§ **What needs to be done**
Write out, without any change, the lines in the material below that run from the line with "Parent terms: is a hereditary" through the line with "- EDNRA (endothelin receptor type A)", both included.

§ **Given records**
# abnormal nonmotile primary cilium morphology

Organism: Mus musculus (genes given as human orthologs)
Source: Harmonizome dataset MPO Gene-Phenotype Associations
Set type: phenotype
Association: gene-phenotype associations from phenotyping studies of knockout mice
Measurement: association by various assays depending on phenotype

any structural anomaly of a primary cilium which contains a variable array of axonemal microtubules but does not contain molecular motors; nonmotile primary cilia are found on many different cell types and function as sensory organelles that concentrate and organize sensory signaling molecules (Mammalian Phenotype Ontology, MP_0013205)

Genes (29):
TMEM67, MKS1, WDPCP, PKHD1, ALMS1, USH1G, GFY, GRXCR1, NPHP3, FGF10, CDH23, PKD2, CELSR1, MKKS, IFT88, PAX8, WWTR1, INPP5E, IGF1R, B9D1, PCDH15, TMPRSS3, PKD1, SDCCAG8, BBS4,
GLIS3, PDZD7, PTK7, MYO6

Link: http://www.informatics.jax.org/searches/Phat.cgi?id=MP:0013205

---

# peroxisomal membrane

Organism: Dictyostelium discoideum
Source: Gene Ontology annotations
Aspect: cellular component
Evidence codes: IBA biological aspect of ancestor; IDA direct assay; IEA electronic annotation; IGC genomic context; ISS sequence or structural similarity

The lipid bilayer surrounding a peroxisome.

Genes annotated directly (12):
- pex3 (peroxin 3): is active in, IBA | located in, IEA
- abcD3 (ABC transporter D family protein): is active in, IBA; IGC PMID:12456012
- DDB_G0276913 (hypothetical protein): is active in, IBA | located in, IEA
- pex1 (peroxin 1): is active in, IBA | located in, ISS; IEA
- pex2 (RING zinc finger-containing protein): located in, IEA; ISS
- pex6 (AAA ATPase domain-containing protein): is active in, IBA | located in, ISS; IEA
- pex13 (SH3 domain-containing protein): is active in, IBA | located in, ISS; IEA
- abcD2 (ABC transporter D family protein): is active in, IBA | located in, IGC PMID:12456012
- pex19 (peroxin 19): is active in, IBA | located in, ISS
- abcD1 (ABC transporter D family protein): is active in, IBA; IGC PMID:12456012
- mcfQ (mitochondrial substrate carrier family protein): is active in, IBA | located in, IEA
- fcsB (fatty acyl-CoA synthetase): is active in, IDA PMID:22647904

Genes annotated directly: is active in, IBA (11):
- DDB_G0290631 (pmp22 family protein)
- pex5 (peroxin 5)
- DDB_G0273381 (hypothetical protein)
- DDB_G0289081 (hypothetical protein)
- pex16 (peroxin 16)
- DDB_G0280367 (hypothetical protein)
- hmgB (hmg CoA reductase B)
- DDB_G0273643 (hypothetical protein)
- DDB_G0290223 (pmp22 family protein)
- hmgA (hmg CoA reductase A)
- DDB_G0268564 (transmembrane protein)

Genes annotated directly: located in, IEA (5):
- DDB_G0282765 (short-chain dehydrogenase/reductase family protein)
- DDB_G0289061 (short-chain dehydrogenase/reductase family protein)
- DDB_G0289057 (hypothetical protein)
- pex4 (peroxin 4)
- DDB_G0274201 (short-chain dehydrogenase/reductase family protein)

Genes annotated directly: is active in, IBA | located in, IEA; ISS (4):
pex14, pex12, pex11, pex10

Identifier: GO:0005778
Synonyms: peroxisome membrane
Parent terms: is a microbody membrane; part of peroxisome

--

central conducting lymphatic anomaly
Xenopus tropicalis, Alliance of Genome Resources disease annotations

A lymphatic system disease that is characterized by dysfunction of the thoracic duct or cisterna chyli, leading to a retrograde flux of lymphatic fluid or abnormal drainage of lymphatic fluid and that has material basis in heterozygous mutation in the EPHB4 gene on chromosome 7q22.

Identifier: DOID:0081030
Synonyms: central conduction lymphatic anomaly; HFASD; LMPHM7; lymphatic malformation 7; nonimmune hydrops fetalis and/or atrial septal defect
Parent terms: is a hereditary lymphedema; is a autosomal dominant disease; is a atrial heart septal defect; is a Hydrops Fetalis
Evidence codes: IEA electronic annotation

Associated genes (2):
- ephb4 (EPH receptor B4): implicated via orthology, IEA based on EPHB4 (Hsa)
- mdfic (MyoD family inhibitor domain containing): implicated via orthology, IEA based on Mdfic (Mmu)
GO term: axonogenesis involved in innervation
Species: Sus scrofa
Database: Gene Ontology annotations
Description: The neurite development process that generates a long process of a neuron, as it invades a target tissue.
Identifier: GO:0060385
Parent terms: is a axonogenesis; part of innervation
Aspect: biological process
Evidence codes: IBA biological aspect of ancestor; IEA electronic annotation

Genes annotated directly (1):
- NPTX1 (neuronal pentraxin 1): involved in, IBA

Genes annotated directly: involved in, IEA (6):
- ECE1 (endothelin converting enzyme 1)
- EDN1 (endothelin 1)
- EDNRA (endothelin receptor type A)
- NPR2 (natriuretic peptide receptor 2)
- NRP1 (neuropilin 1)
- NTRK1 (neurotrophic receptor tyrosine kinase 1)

§ **Result for this task**
Parent terms: is a hereditary lymphedema; is a autosomal dominant disease; is a atrial heart septal defect; is a Hydrops Fetalis
Evidence codes: IEA electronic annotation

Associated genes (2):
- ephb4 (EPH receptor B4): implicated via orthology, IEA based on EPHB4 (Hsa)
- mdfic (MyoD family inhibitor domain containing): implicated via orthology, IEA based on Mdfic (Mmu)
GO term: axonogenesis involved in innervation
Species: Sus scrofa
Database: Gene Ontology annotations
Description: The neurite development process that generates a long process of a neuron, as it invades a target tissue.
Identifier: GO:0060385
Parent terms: is a axonogenesis; part of innervation
Aspect: biological process
Evidence codes: IBA biological aspect of ancestor; IEA electronic annotation

Genes annotated directly (1):
- NPTX1 (neuronal pentraxin 1): involved in, IBA

Genes annotated directly: involved in, IEA (6):
- ECE1 (endothelin converting enzyme 1)
- EDN1 (endothelin 1)
- EDNRA (endothelin receptor type A)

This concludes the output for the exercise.